The DOLE has not released any issuance to the effect that companies cannot compel employees to report back to work during GCQ. On the contrary, the DOLE, hand-in-hand with DTI, issued the Joint Interim Guidelines for Private Workplace COVID-19 Prevention and Control. The guidelines, which cover all workplaces, employers and workers in the private sector, set forth the minimum health standards to reduce transmission, contact rate and infection risk in the workplace. The guidelines do not prohibit work during the community quarantine. In fact, the guidelines even allow work in workplaces with imminent danger situations, providing for stricter precautionary measures. 


There is no problem if the company and the employers agree on alternative work schemes or flexible work arrangements to address the threat posed COVID-19. This is the ideal arrangement. After all, this is a common thread in the recent issuances of the DOLE. 
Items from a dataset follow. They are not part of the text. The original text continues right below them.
A biochemical reaction

Equation:
3'-Ribonucleotide + H2O <=> Ribonucleoside + Orthophosphate

Compounds:
* H2O (C00001, H2O)
* Orthophosphate (C00009, H3PO4)
* Ribonucleoside (C00911, C5H9O4R)
* 3'-Ribonucleotide (C02508, C5H10O7PR)

Substrate-product pairs:
* Ribonucleoside / 3'-Ribonucleotide (RC00078)

Name of this reaction: 3'-ribonucleotide phosphohydrolase
KEGG reaction R03060

Enzymes:
* 3'-nucleotidase (EC 3.1.3.6)

Comment:
* general reaction

Cross-references:
* RHEA: 10147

In the event that the company decides to require employees to physically report back to work, there appears to be no general excuse to justify the refusal by the employee, provided the minimum safety requirements are met. Public transportation is already available during the GCQ (besides, many employees without private transportation were able to physically report during the stricter ECQ and MECQ). The refusal to report back to work may constitute a willful disobedience of the lawful orders of the employer. Failure to perform the work may constitute serious misconduct. Absences may constitute AWOL or abandonment. Provided there are sufficient grounds and the employer complies with the due process requirements, there appears to be no general prohibition against imposing the appropriate disciplinary action, including termination. 

[Note: This is a general discussion. This must not be construed as legal advice. Consult your retained counsel for legal advice.]